MNXR122048: RXN-7813.c

Reaction: 4-prenylphlorisobutanophenone + dimethylallyl diphosphate = diphosphate + deoxycohumulone
Mass and charge balanced.
Compounds:
- 4-prenylphlorisobutanophenone (MNXM10237; chebi:134342), C15H20O4, charge 0, SMILES CC(C)=CCC1=C(O)C(C(=O)C(C)C)=C(O)C=C1O
- dimethylallyl diphosphate (MNXM132; chebi:57623), C5H9O7P2, charge -3, SMILES CC(C)=CCOP(=O)([O-])OP(=O)([O-])[O-]
- diphosphate (MNXM11; chebi:33019), HO7P2, charge -3, SMILES [H]OP(=O)([O-])OP(=O)([O-])[O-]
- deoxycohumulone (MNXM8552; chebi:134353), C20H28O4, charge 0, SMILES CC(C)=CCC1=C(O)C(CC=C(C)C)=C(O)C(C(=O)C(C)C)=C1O
EC numbers: 2.5.1.-; 2.5.1.137 (2-acyl-4-prenylphloroglucinol 6-prenyltransferase)

The same reaction in each source database:
- MetaCyc RXN-7813: prenyl diphosphate + 4-prenylphlorisobutyrophenone => diphosphate + deoxycohumulone
- Rhea 51776: 4-prenylphlorisobutanophenone + dimethylallyl diphosphate = deoxycohumulone + diphosphate
- ModelSEED rxn24460 (RXN-7813.c): DMAPP + 4-prenylphlorisobutyrophenone = PPi + H+ + deoxycohumulone
# CLE9
Organism: Arabidopsis thaliana
Protein name: CLAVATA3/ESR (CLE)-related protein 9

Receptors in cell-cell communication lists:
1. AT2G23950: listed by PlantPhoneDB; from literature
2. CLV1 (Receptor protein kinase CLAVATA1): listed by PlantPhoneDB; from STRING
3. CLV2 (Receptor-like protein CLAVATA2): listed by PlantPhoneDB; from literature
4. CRN (Inactive leucine-rich repeat receptor-like protein kinase CORYNE): listed by PlantPhoneDB; from literature
5. PXY: listed by PlantPhoneDB; from STRING
Possible Homo sapiens genes, matched automatically to the figure's text: TNF, REST, UQCRFS1, RIPK1, RALBP1, KRR1, RIPK3, MPRIP

Caption: Schematic diagram of the hypothesis indicating that platelets participate in the pathology of ischemic stroke. Ischemic stroke leads to astrogliosis in the cerebral cortex, while AP-1 transcriptionally upregulates TNF-α, and TNF-α released by activated astrocytes induces high platelet reactivity through the RIP1/RIP3/AKT pathway. These platelets eventually invade and accumulate in the ischemic area, which aggravates the pathological progression of ischemic stroke
Paper: Astrocyte-Derived TNF-α-Activated Platelets Promote Cerebral Ischemia/Reperfusion Injury by Regulating the RIP1/RIP3/AKT Signaling Pathway. Wei Li, et al. Mol Neurobiol. 2022;59(9):5734-5749. PMC9395439, F10
Pathway figure: Astrocyte-Derived TNF-Alpha-Activated Platelets Promote Cerebral Ischemia/Reperfusion Injury by Regulating the RIP1/RIP3/AKT Signaling Pathway
# Felbamate Metabolism Pathway (SMP0000633, PW000609)

Organism: Homo sapiens
Category: Drug Metabolism

## Summary
Felbamate is metabolized in the liver. One route of metabolism consists of the hydroxylation to 2-hydroxyfelbamate or p-hydroxyfelbamate, which is catalyzed by CYP2E1 and CYP3A4. Moreover, felbamate can be transformed to 2-phenyl-2-propanediol monocarbamate. This metabolite is then converted to 3-carbamoyl-2phenylpropionaldehyde via alchol dehydrogenase 1A, which in turn can be transformed into three possible metabolites: atropaldehyde, 3-carbamoyl-2-phenylpropionic acid (catalyzed by the dimeric NADP-preferring aldehyde dehydrogenase), and 4-hydroxy-5-phenyltetrahydro-1,3-oxazin-2-one. The latter is further converted by the alcohol dehydrogenase 1A to 5-phenyl-1,3-oxazinane-2,4-dione, which is subsequently transformed to 3-carbamoyl-2-phenylpropionic acid.

## Reactions
1. Oxygen + NADPH + Felbamate + Hydrogen Ion => Water + p-Hydroxyfelbamate + NADP; catalyst: Cytochrome P450 2E1 (CYP2E1), Cytochrome P450 3A4 (CYP3A4); in Endoplasmic Reticulum Membrane
2. Felbamate => 2-Phenyl-1,3-propanediol monocarbamate
3. 2-Phenyl-1,3-propanediol monocarbamate + NAD => 3-Carbamoyl-2-phenylpropionaldehyde + NADH; catalyst: Alcohol dehydrogenase 1A (ADH1A); EC 1.1.1.1; in Cytoplasm
4. Water + 3-Carbamoyl-2-phenylpropionaldehyde + NAD => Hydrogen Ion + 3-Carbamoyl-2-phenylpropionic acid + NADH; catalyst: Aldehyde dehydrogenase, dimeric NADP-preferring (ALDH3A1); EC 1.2.1.5; in Cytoplasm
5. 3-Carbamoyl-2-phenylpropionaldehyde => Atropaldehyde
6. 3-Carbamoyl-2-phenylpropionaldehyde <=> 4-Hydroxy-5-phenyltetrahydro-1,3-oxazin-2-one
7. 4-Hydroxy-5-phenyltetrahydro-1,3-oxazin-2-one + NAD => NADH + 5-Phenyl-1,3-oxazinane-2,4-dione; catalyst: Alcohol dehydrogenase 1A (ADH1A); EC 1.1.1.1; in Cytoplasm
8. 5-Phenyl-1,3-oxazinane-2,4-dione => 3-Carbamoyl-2-phenylpropionic acid
9. Oxygen + NADPH + Felbamate + Hydrogen Ion => Water + 2-Hydroxyfelbamate + NADP; catalyst: Cytochrome P450 2E1 (CYP2E1), Cytochrome P450 3A4 (CYP3A4); in Endoplasmic Reticulum Membrane

## Proteins
Cytochrome P450 2E1 (CYP2E1, P05181); Cytochrome P450 3A4 (CYP3A4, P08684); Alcohol dehydrogenase 1A (ADH1A, P07327); Aldehyde dehydrogenase, dimeric NADP-preferring (ALDH3A1, P30838)

## Metabolites
2-Hydroxyfelbamate; 2-Phenyl-1,3-propanediol monocarbamate; 3-Carbamoyl-2-phenylpropionaldehyde; 3-Carbamoyl-2-phenylpropionic acid; 4-Hydroxy-5-phenyltetrahydro-1,3-oxazin-2-one; 5-Phenyl-1,3-oxazinane-2,4-dione; Atropaldehyde; Felbamate; Hydrogen Ion; NAD; NADH; NADP; NADPH; Oxygen; Water; p-Hydroxyfelbamate

## References
PMID 10592173, PMID 22080510, PMID 9058590, PMID 9918138, PMID 3782137, PMID 11181494, PMID 3460094, PMID 3267210, PMID 3013304, PMID 2935875, PMID 2920825, PMID 1737758, PMID 8493892, PMID 14702039
EC 1.14.99.67: alpha-N-dichloroacetyl-p-aminophenylserinol N-oxygenase (BRENDA)
Synonyms: cmlI
MetaCyc pathways: chloramphenicol biosynthesis

Protein in Streptomyces venezuelae: cmlI (F2RB83) [Komor 2017, Makris 2015, Komor 2016, Wang 2017, Lu 2012]
Natural substrates and products in Streptomyces venezuelae: (1R,2R)-(-)-2-(N-dichloroacetyl)-amino-1-(4-aminophenyl)-1,3-propanediol + reduced phenazine ethosulfate + 2 O2 -> ? [Lu 2012]; (1R,2R)-(-)-2-(N-dichloroacetyl)-amino-1-(4-aminophenyl)-1,3-propanediol + reduced phenazine methosulfate + 2 O2 -> chloramphenicol + phenazine methosulfate + 2 H2O [Lu 2012]
Substrates and products in Streptomyces venezuelae: (1R,2R)-(-)-2-(N-dichloroacetyl)-amino-1-(4-aminophenyl)-1,3-propanediol + reduced phenazine methosulfate + 2 O2 -> chloramphenicol + phenazine methosulfate + 2 H2O [Makris 2015]; 4-aminobenzoate + reduced phenazine methosulfate + 2 O2 -> 4-nitrobenzoate + phenazine methosulfate + 2 H2O [Makris 2015]; 4-aminophenol + reduced phenazine methosulfate + 2 O2 -> 4-nitrophenol + phenazine methosulfate + 2 H2O [Makris 2015]; L-4-aminophenylalanine + reduced phenazine methosulfate + 2 O2 -> L-4-nitrophenylalanine + phenazine methosulfate + 2 H2O [Makris 2015]; CmlI peroxo reacts with a range of arylamine substrates by an apparent second-order process. Chloramphenicol is efficiently produced from the free arylamine precursor. No substrate: L-4-aminophenylalanine [Makris 2015]; N-[(1R,2R)-1-(4-aminophenyl)-1,3-dihydroxypropan-2-yl]-2,2-dichloroacetamide + reduced phenazine methosulfate + 2 O2 -> chloramphenicol + phenazine methosulfate + 2 H2O [Komor 2016]; (1R,2R)-(-)-2-(N-dichloroacetyl)-amino-1-(4-aminophenyl)-1,3-propanediol + reduced phenazine ethosulfate + 2 O2 -> chloramphenicol + phenazine ethosulfate + 2 H2O [Lu 2012]; no acceptor: flavin mononucleotide. The reaction shows a biphasic behavior, with a fast step consuming significant amounts of substrate within 15 s, and a slower step afterward [Lu 2012]
Cofactors in Streptomyces venezuelae: no acceptor: flavin mononucleotide [Lu 2012]
Metals and ions in Streptomyces venezuelae: Iron (enzyme contains a nonheme dinuclear iron cluster, with 2.1 iron atoms per monomer. Addition of O2 to the diferrous state of the cluster results in an exceptionally long-lived intermediate (t1/2 is 3 h at 4°C) that is assigned as a peroxodiferric species. CmlI-peroxo does not have a my-eta1:eta1-peroxo ligand, a my-eta1:eta2-peroxo ligand is proposed) [Makris 2015]; Iron (non-heme di-iron enzyme, iron content is 1.2-1.4 mol per mol of enzyme) [Lu 2012]
Function in Streptomyces venezuelae: physiological function (diferrous CmlI can react with NH2-chloramphenicol species and O2 in either order to form a peroxo-NH2-chloramphenicol intermediate. Peroxo-NH2-chloramphenicol undergoes rapid oxygen transfer to form a diferric CmlI complex with the aryl-hydroxylamine [NH(OH)-chloramphenicol] pathway intermediate. Diferric CmlI-NH(OH)-chloramphenicol undergoes a rapid internal redox reaction to form a differous CmlI-nitroso-chloramphenicol complex. O2 binding results in formation of peroxo-NO-chloramphenicol that converts to differic CmlI-chloramphenicol by enzyme-mediated oxygen atom transfer. There is little dissociation of pathway intermediates as the reaction progresses) [Komor 2017]; physiological function (during the catalytic cycle substrate N-[(1R,2R)-1-(4-aminophenyl)-1,3-dihydroxypropan-2-yl]-2,2-dichloroacetamide reacts with a long-lived peroxo intermediate to form a NH(OH)-chloramphenicol species and diferric CmlI. Then the NH(OH)-chloramphenicol re-reduces the enzyme diiron cluster, allowing the peroxo species to re-form upon O2 binding, while itself being oxidized to NO-chloramphenicol. Finally, the re-formed peroxo species oxidizes NO-chloramphenicol to chloramphenicol with incorporation of a second O2-derived oxygen atom. The complete six-electron oxidation requires only two exogenous electrons and may occur in one active site) [Komor 2016]; physiological function (the key oxygenated intermediates in diiron arylamine oxygenases AurF, EC 1.14.99.68, and CmlI, so-called P, are uniformly hydroperoxo species having similar structures rather than the believed peroxo species. A diferric-hydroperoxo P is proposed to be able to promote the arylamine N-oxygenation with highly accessible kinetics) [Wang 2017]; physiological function (CmlI is a non-heme di-iron enzyme catalyzing N-oxygenation of an amine group, one of the steps in the biosynthesis of the antibiotic chloramphenicol) [Lu 2012]
Cloning in Streptomyces venezuelae: expression in Escherichia coli [Makris 2015, Lu 2012]
Names used in Streptomyces venezuelae: cmlI [Lu 2012]

Protein in Streptomyces venezuelae DSM 40230: cmlI (F2RB83) [Komor 2017, Makris 2015, Komor 2016, Wang 2017, Lu 2012]
Natural substrates and products in Streptomyces venezuelae DSM 40230: (1R,2R)-(-)-2-(N-dichloroacetyl)-amino-1-(4-aminophenyl)-1,3-propanediol + reduced phenazine ethosulfate + 2 O2 -> ? [Lu 2012]; (1R,2R)-(-)-2-(N-dichloroacetyl)-amino-1-(4-aminophenyl)-1,3-propanediol + reduced phenazine methosulfate + 2 O2 -> chloramphenicol + phenazine methosulfate + 2 H2O [Lu 2012]
Substrates and products in Streptomyces venezuelae DSM 40230: (1R,2R)-(-)-2-(N-dichloroacetyl)-amino-1-(4-aminophenyl)-1,3-propanediol + reduced phenazine methosulfate + 2 O2 -> chloramphenicol + phenazine methosulfate + 2 H2O [Makris 2015]; 4-aminobenzoate + reduced phenazine methosulfate + 2 O2 -> 4-nitrobenzoate + phenazine methosulfate + 2 H2O [Makris 2015]; 4-aminophenol + reduced phenazine methosulfate + 2 O2 -> 4-nitrophenol + phenazine methosulfate + 2 H2O [Makris 2015]; L-4-aminophenylalanine + reduced phenazine methosulfate + 2 O2 -> L-4-nitrophenylalanine + phenazine methosulfate + 2 H2O [Makris 2015]; CmlI peroxo reacts with a range of arylamine substrates by an apparent second-order process. Chloramphenicol is efficiently produced from the free arylamine precursor. No substrate: L-4-aminophenylalanine [Makris 2015]; N-[(1R,2R)-1-(4-aminophenyl)-1,3-dihydroxypropan-2-yl]-2,2-dichloroacetamide + reduced phenazine methosulfate + 2 O2 -> chloramphenicol + phenazine methosulfate + 2 H2O [Komor 2016]; (1R,2R)-(-)-2-(N-dichloroacetyl)-amino-1-(4-aminophenyl)-1,3-propanediol + reduced phenazine ethosulfate + 2 O2 -> chloramphenicol + phenazine ethosulfate + 2 H2O [Lu 2012]; no acceptor: flavin mononucleotide. The reaction shows a biphasic behavior, with a fast step consuming significant amounts of substrate within 15 s, and a slower step afterward [Lu 2012]

References:
[Komor 2017] Komor, A.; Rivard, B.; Fan, R.; Guo, Y.; Que, L.; Lipscomb, J. CmlI N-oxygenase catalyzes the final three steps in chloramphenicol biosynthesis without dissociation of intermediates (2017), Biochemistry, 56, 4940-4950 .
[Makris 2015] Makris, T.; Vu, V.; Meier, K.; Komor, A.; Rivard, B.; Muenck, E.; Que, L.; Lipscomb, J. An unusual peroxo intermediate of the arylamine oxygenase of the chloramphenicol biosynthetic pathway (2015), J. Am. Chem. Soc., 137, 1608-1617 .
[Komor 2016] Komor, A.; Rivard, B.; Fan, R.; Guo, Y.; Que, L.; Lipscomb, J. Mechanism for six-electron aryl-N-oxygenation by the non-heme diiron enzyme CmlI (2016), J. Am. Chem. Soc., 138, 7411-7421 .
[Wang 2017] Wang, C.; Chen, H. Convergent theoretical prediction of reactive oxidant structures in diiron arylamine oxygenases AurF and CmlI peroxo or hydroperoxo? (2017), J. Am. Chem. Soc., 139, 13038-13046 .
[Lu 2012] Lu, H.; Chanco, E.; Zhao, H. CmlI is an N-oxygenase in the biosynthesis of chloramphenicol (2012), Tetrahedron, 68, 7651-7654 .
Reaction: NADP(+) + nerol = decanal + NADPH
Not balanced or not checked.

The same reaction in each source database:
- ModelSEED: NADP + 3 H+ + Nerol = NADPH + Decanal

Names: alcohol dehydrogenase [NAD(P)+]; ALCOHOL-DEHYDROGENASE-NADP+-RXN.c.metaexp.CPD-7978_CPD-8490_NADP_NADPH; alcohol dehydrogenase [NAD(P)]; alcohol:NAD(P)+ oxidoreductase; aldehyde reductase (NADPH/NADH); retinal reductase; alcohol dehydrogenase [NAD(P)(+)]
EC numbers: 1.1.1.71 (alcohol dehydrogenase [NAD(P)(+)])
Source identifiers: ModelSEED rxn36163
MetaNetX MNXR181490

◆ What to do ◆
Find every line in the records that uses the string "charge", then copy it.

◆ Task solution ◆
Mass and charge balanced.
- 4-prenylphlorisobutanophenone (MNXM10237; chebi:134342), C15H20O4, charge 0, SMILES CC(C)=CCC1=C(O)C(C(=O)C(C)C)=C(O)C=C1O
- dimethylallyl diphosphate (MNXM132; chebi:57623), C5H9O7P2, charge -3, SMILES CC(C)=CCOP(=O)([O-])OP(=O)([O-])[O-]
- diphosphate (MNXM11; chebi:33019), HO7P2, charge -3, SMILES [H]OP(=O)([O-])OP(=O)([O-])[O-]
- deoxycohumulone (MNXM8552; chebi:134353), C20H28O4, charge 0, SMILES CC(C)=CCC1=C(O)C(CC=C(C)C)=C(O)C(C(=O)C(C)C)=C1O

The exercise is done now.